Angles LMN and OMP have the following measures:
m∠LMN = (x + 12)°, m∠OMP = (4x − 7)°
Part A: If angle LMN and angle OMP are complementary angles, find the value of x. Show every step of your work. (4 points)
Part B: Use the value of x from Part A to find the measures of angles LMN and OMP. Show every step of your work. (4 points)
Part C: Could the angles also be vertical angles? Explain. (4 points)
Part A:
If angle LMN and angle OMP are complementary angles, then their measures sum up to 90°. Thus, we have the equation:
m∠LMN + m∠OMP = 90°
Substituting the given measures, we have:
(x + 12)° + (4x - 7)° = 90°
Combining like terms:
5x + 5° = 90°
Subtracting 5° from both sides of the equation:
5x = 85°
Dividing both sides by 5:
x = 17°
Therefore, the value of x is 17°.
Part B:
Using the value of x from Part A, we can find the measures of angles LMN and OMP.

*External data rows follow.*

Regulon: YjdR regulon
Organism: Streptococcus pneumoniae TIGR4
Source: RegPrecise 3
Regulator type: Transcription factor
Size: 3 genes in 1 operons
Method: comparative genomics reconstruction; positions are relative to the first gene's start codon
Biological process: Multidrug resistance
Regulator family: MarR
Regulator locus tag: SP_1920
Regulog: YjdR - Streptococcaceae

Regulated operons:
Operon yjdR-yfiB-yfiC
  Site: ATTATTCTCCAGAGAACTAT at -42 (score 5.9)
  yjdR (SP_1920): Predicted multidrug resistance transcriptional regulator, MarR family
  yfiB (SP_1919): Predicted ABC multidrug transporter, ATP-binding and permease protein
  yfiC (SP_1918): Predicted ABC multidrug transporter, ATP-binding and permease protein
  3-hydroxyisovaleryl-CoA hydratase, rxn48118; dG'0 1.6 +/- 0.5 kcal/mol (eQuilibrator); MetaCyc RXN-14266
H2O => Methanol + CoM
  unnamed reaction, rxn48120; MetaCyc MTAMBARKMULTI-RXN; not balanced as written (MI:C:-3/H:-7/O:-3/S:-2|CI:1)
NADP + 24-Methylenecholesterol <=> NADPH + H+ + 5-Dehydroepisterol
  unnamed reaction, rxn48122; MetaCyc RXN-707
Malonyl-acyl-carrierprotein- + 5Z-tetradec-5-enoyl-ACPs <=> CO2 + 5 H+ + ACP + 7Z-3-oxo-hexadec-7-enoyl-ACPs
  unnamed reaction, rxn48123; MetaCyc RXN-16621; not balanced as written (CI:5)
Octanoyl-CoA + pyruvate-dehydrogenase-E2-lipoyl-carrier <=> CoA + H+ + a-pyruvate-dehydrogenase-E2-protein-Nsup
  unnamed reaction, rxn48124; MetaCyc RXN-14955
2 O2 + 2 Donor-H2 + 4,4'-diapolycopene-4-al <=> 3 H2O + 4,4'-Diapolycopenedial + 2 Acceptor
  unnamed reaction, rxn48126; MetaCyc RXN-18989; not balanced as written (CPDFORMERROR)
Myrcene + Acceptor + hemigossypolone-6-methyl ether <=> HB2 + Donor-H2
  unnamed reaction, rxn48127; MetaCyc RXN-9182; not balanced as written (CPDFORMERROR)
D-Glucose + Esculetin => H2O + Esculin
  cichoriin transglucosylase (6-O-glucosyltransferase activity), rxn48128; dG'0 -13.7 +/- 0.4 kcal/mol (eQuilibrator); MetaCyc RXN-13470
NADPH + O2 + H+ + Acetol => H2O + NADP + hydroxymethylene acetate
  unnamed reaction, rxn48129; MetaCyc RXN-17578
1-Palmitoylglycerol 3-phosphate + 16:1-delta9-CoA <=> CoA + 1-hexadecanoyl-2-(9Z-hexadecenoyl)--sn-glycerol-3-phosphate
  unnamed reaction, rxn48130; dG'0 -0.3 +/- 0.6 kcal/mol (eQuilibrator); MetaCyc RXN-17008; Rhea 37223, 37224, 37225, 37226
O2 + Reduced flavin + lolitrem E <=> 2 H2O + H+ + Flavin + lolitrem B
  unnamed reaction, rxn48133; MetaCyc RXN-15968
O2 + 5-Methylthiopentanaldoxime + Reduced flavin <=> H2O + H+ + Flavin + 5-methylthiopentanonitrile oxide
  unnamed reaction, rxn48134; MetaCyc RXN-11415
2 2,3,6-Trihydroxypyridine + 2 Acceptor <=> Blue pigment + 2 Donor-H2
  unnamed reaction, rxn48135; MetaCyc RXN-13068; not balanced as written (CPDFORMERROR)
Acetic ester + ALGINATE <=> Acetylated-Alginate
  unnamed reaction, rxn48137; MetaCyc RXN-16462; not balanced as written (MI:C:2/H:1/R:-1)
O2 + 3-methylgentisate => H+ + (2E)-2-methyl-4,6-dioxohept-2-enedioate
  unnamed reaction, rxn48138; MetaCyc RXN-16945
H2O + UDP-2,6-dideoxy-2-acetamidino-beta-L-galactose => NH3 + UDP-N-acetyl-beta-L-fucosamine
  unnamed reaction, rxn48139; MetaCyc RXN-14782; also called UDP-N-acetyl-beta-L-fucosamine amidotransferase
O2 + H+ + NADH-P-OR-NOP + 2,3,5,6,-tetramethyl-1,4-pyrazine <=> NAD-P-OR-NOP + (Z)-N,N'-(but-2-ene-2,3-diyl)diacetamide
  unnamed reaction, rxn48140; MetaCyc RXN-15015
hn + DNA-thymidine-dimer <=> 2 DNA-thymidines
  unnamed reaction, rxn48141; MetaCyc RXN-19025
UDPglucuronate + beta-D-GlcA-(1->3)-alpha-D-GalNAc-(1->6)-alpha-D-GalNAc-diphospho-ditrans,octacis-undecaprenol <=> UDP + H+ + beta-D-GlcA-(1->4)-beta-D-GlcA-(1->3)-alpha-D-GalNAc-(1->6)-alpha-D-GalNAc-diphospho-ditrans,octacis-undecaprenol
  unnamed reaction, rxn48142; dG'0 -1.7 +/- 0.6 kcal/mol (eQuilibrator); MetaCyc RXN-18067
S-Adenosyl-L-methionine + 7-deoxyloganetate <=> S-Adenosyl-homocysteine + 7-Deoxyloganetin
  7-deoxyloganetic acid methyltransferase, rxn48144; MetaCyc RXN-15238
LACT <=> 4-O-beta-D-galactopyranosyl-D-mannose
  unnamed reaction, rxn48147; dG'0 0.5 +/- 1.5 kcal/mol (dGPredictor); MetaCyc RXN-15709
7-dihydroxy-bacteriochlorophyllide-d <=> H2O + Bacteriochlorophyllide-f
  unnamed reaction, rxn48148; MetaCyc RXN-18425
H2O + all-E-geranylfarnesol => monocyclic sesterterpenediol
  unnamed reaction, rxn48150; MetaCyc RXN-15756; Rhea 66568, 66569, 66570, 66571
UDP-glucose + (+)-secoisolariciresinol <=> UDP + H+ + (+)-secoisolariciresinol monoglucoside
  unnamed reaction, rxn48152; dG'0 -3.0 +/- 0.6 kcal/mol (eQuilibrator); MetaCyc RXN-15442
Lanosterol + cis-octadec-9-enoyl-coa <=> CoA + lanosta-8,24-dien-3beta-yl (9Z)-octadec-9-enoate
  lanosterol O-acyltransferase, rxn48153; dG'0 0.2 +/- 0.6 kcal/mol (eQuilibrator); MetaCyc RXN-15132
NADPH + H+ + (2E,4E)-tetradeca-2,4-dienoyl-CoA => NADP + (3E)-tetradec-3-enoyl-CoA
  2-trans,4-trans-tetradecadienoyl-CoA reductase, rxn48154; dG'0 -15.5 +/- 0.4 kcal/mol (eQuilibrator); MetaCyc RXN-14715; Rhea 47472, 47473, 47474, 47475
Acetyl-CoA + 3-[(3aS,4S,5R,7aS)-5-hydroxy-7a-methyl-1-oxo-octahydro-1H-indene-4-carboxyl-CoA <=> CoA + 3-[(3aS,4S,5R,7aS)-5-hydroxy-7a-methyl-1-oxo-octahydro-1H-inden-4-yl]-3-oxopropanoyl-CoA
  unnamed reaction, rxn48156; dG'0 7.4 +/- 0.4 kcal/mol (eQuilibrator); MetaCyc RXN-12751
2-Aminobut-2-enoate => 1-Aminocyclopropane-1-carboxylate
  unnamed reaction, rxn48158; MetaCyc RXN-15149
H2O + 2-ACYL-GPE <=> Glycerophosphoethanolamine + Carboxylates
  unnamed reaction, rxn48159; MetaCyc RXN-19311
H+ + 1,2,3-propanetriol 1,2-dinitrate + NADH-P-OR-NOP <=> Nitrite + 2-mononitroglycerol + NAD-P-OR-NOP
  unnamed reaction, rxn48161; MetaCyc RXN-15252
Acceptor + C.p.482 <=> Donor-H2 + 2-(3-methylbut-2-enyl)-3,4-didehydro-1,2-dihydro-psi,psi-caroten-1-ol
  unnamed reaction, rxn48162; MetaCyc RXN-16703; not balanced as written (CPDFORMERROR)
NADPH + O2 + H+ + Beta-keto-Tyr-S-NovH <=> H2O + NADP + 2-OH-beta-keto-Tyr-S-NovH
  unnamed reaction, rxn48163; MetaCyc RXN-14665
UDP-glucose + dibenzoylmethane => UDP + H+ + C-glucosyl-2-hydroxyflavanone
  unnamed reaction, rxn48164; dG'0 -14.2 +/- 0.7 kcal/mol (eQuilibrator); MetaCyc RXN-11685
2 O2 + 4 H+ + Spirilloxanthin + 4 Reduced-ferredoxins <=> 3 H2O + 2-Ketospirilloxanthin + 4 Oxidized-ferredoxins
  unnamed reaction, rxn48165; MetaCyc RXN-11652
NH3 + 4-Hydroxyphenylacetaldehyde => H2O + 4-(2-iminoethyl)phenol
  unnamed reaction, rxn48167; MetaCyc RXN-15197
ATP + Nucleoside-Diphosphates <=> ADP + Nucleoside-Triphosphates
  unnamed reaction, rxn48168; MetaCyc NUCLEOSIDE-DIP-KIN-RXN
2-hydroxy-3-methylhexadecanoyl-CoA <=> Formyl-CoA + 2-methylpentadecanal
  unnamed reaction, rxn48171; MetaCyc RXN-14105; Rhea 25379, 25380, 25381, 25382
H2O + 1-dodecanoyl-sn-glycerol 3-phosphate => Phosphate + 1-Dodecanoyl-sn-glycerol
  unnamed reaction, rxn48172; dG'0 -3.6 +/- 0.3 kcal/mol (eQuilibrator); MetaCyc RXN-19708
O2 + 2 H+ + 2 FERROCYTOCHROME-B5 + CPD-17485 <=> 2 H2O + 2 FERRICYTOCHROME-B5 + CPD-17486
  unnamed reaction, rxn48173; MetaCyc RXN-16238
O2 + Apigenin dimethylether + Reduced flavin <=> H2O + H+ + Flavin + 5,6-dihydroxy-7-methoxy-2-(4-methoxyphenyl)-4H-
  unnamed reaction, rxn48175; MetaCyc RXN-14751
H2O + Acceptor + 2-{1-[(4-Amino-2-methyl-5-pyrimidinyl)methyl]-2-methyl-1,2-dihydro-3-pyridinyl}ethanol <=> Toxopyrimidine + Donor-H2 + 2-(2-methylpyridin-3-yl)ethanol
  unnamed reaction, rxn48177; MetaCyc RXN-14857; not balanced as written (CPDFORMERROR)
Glycerone-phosphate + Long-Chain-Acyl-CoAs <=> CoA + CPD-415
  unnamed reaction, rxn48179; MetaCyc 2.3.1.42-RXN
S-Adenosyl-L-methionine + Oleoyl-groups <=> S-Adenosyl-homocysteine + H+ + Lipid-dihydrosterculate
  unnamed reaction, rxn48180; MetaCyc RXN-7421
1-O-4-hydroxybenzoyl-beta-D-glucose + bisdeacylplatyconin <=> D-Glucose + H+ + delphinidin 3-O-rutinoside-7-O-(6-O-(p-hydroxybenzoyl)-glucoside)
  delphinidin3-rutinoside 7-glucoside acyltransferase, rxn48182; MetaCyc RXN-15352
Acceptor + elwesine <=> Donor-H2 + (10bS,4aR)-oxomaritinamine
  unnamed reaction, rxn48183; MetaCyc RXN-18132; not balanced as written (CPDFORMERROR)
NADPH + H+ + (4E)-9,11-dihydroxy-4-methyldotriacont-4-en-3-one => NADP + 9,11-dihydroxy-4-methyldotriacontan-3-one
  unnamed reaction, rxn48184; dG'0 -14.7 +/- 0.5 kcal/mol (eQuilibrator); MetaCyc RXN-17231
NADPH + O2 + 2 H+ + Protocatechuate + HBr => 2 H2O + NADP + 3-bromo-4,5-dihydroxybenzoate
  unnamed reaction, rxn48186; MetaCyc RXN-19112; Rhea 56372, 56373, 56374, 56375
9(S)-HPOT => Nona-2,6-dienal + 9-Oxononanoic acid
  unnamed reaction, rxn48187; MetaCyc RXN-8503
2-amino-4-hydroxy-5-phosphonopentanoate <=> H2O + 2-amino-5-phosphono-3-pentenoate
  2-amino-4-hydroxy-5-phosphonopentanoate dehydratase, rxn48189; dG'0 0.5 +/- 0.4 kcal/mol (eQuilibrator); MetaCyc RXN-15551
O2 + H+ + NADH-P-OR-NOP + 4-methyl-proline <=> H2O + NAD-P-OR-NOP + 3-hydroxy-4-methyl-L-proline
  unnamed reaction, rxn48191; MetaCyc RXN-16492
O2 + butein 4'-glucoside => H2O + Aureusidin 6-O-glucoside
  2',4,4',6'-tetrahydroxychalcone:oxygen oxidoreductase, rxn48192; MetaCyc RXN-6242
Excited-blue-fluorescent-proteins <=> hn + BFP
  unnamed reaction, rxn48193; MetaCyc RXN-18870
H2O + NH3 + GTP + METHYLENE-THF-GLU-N + tRNA-2-thiouridine34 <=> Phosphate + GDP + 3 H+ + tRNA-Containing-5AminoMe-2-ThioUrdines + DIHYDROFOLATE-GLU-N
ASGR1-mediated recycling of N-acetylgalactosamine-units (Human)
Organism: Homo sapiens
Type: Gene Ontology causal activity model
Gene products: AP2A1, AP2A2, AP2B1, AP2M1, ASGR1

Activities in causal order:
1. pattern recognition receptor activity, enabled by ASGR1 [PMID 29069408]
   input: AP-2 adaptor complex [PMID 1935897]
   occurs in: plasma membrane (part of hepatocyte) [PMID 10734069]
   part of: receptor-mediated endocytosis [PMID 29069408]
   small-molecule activator (+): N-acetyl-D-galactosamine (located in extracellular region)
   directly positively regulates (+) step 2 (AP-2 adaptor complex clathrin-cargo adaptor activity) [PMID 29069408]
2. clathrin-cargo adaptor activity, enabled by AP-2 adaptor complex (made of AP2A1, AP2A2, AP2B1, AP2M1) [PMID 23676497]
   occurs in: plasma membrane [PMID 14530274]
   part of: clathrin-dependent endocytosis [PMID 23676497]
Other statements:
- extracellular region
IP6K2 (inositol hexakisphosphate kinase 2)
Signalling relations curated in SPIKE. Organism: Homo sapiens.

Interacts with: PLSCR1 (IP) [PMID 16189514, 16713569]
Relations of Homo sapiens SNORD115-22 in Comparative Toxicogenomics Database, through Pathway Commons

SNORD115-22 is affected by valproic acid [PMID 29154799].
Tchh (MGI:MGI:2177944)
Organism: Mus musculus
Type: Gene Ontology causal activity model

Annotated activities:
- Tchh acts causally upstream of or within intermediate filament organization [direct assay: PMID 12853460]
- Tchh has protein-macromolecule adaptor activity [direct assay: PMID 12853460]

m∠LMN = (x + 12)° = 17° + 12° = 29°
m∠OMP = (4x - 7)° = 4(17°) - 7° = 68° - 7° = 61°
Therefore, the measure of angle LMN is 29° and the measure of angle OMP is 61°.
Part C:
No, the angles LMN and OMP cannot be vertical angles. Vertical angles are formed when two lines intersect, and their measures are always equal. In this case, there is no indication of intersecting lines, so the angles cannot be vertical angles.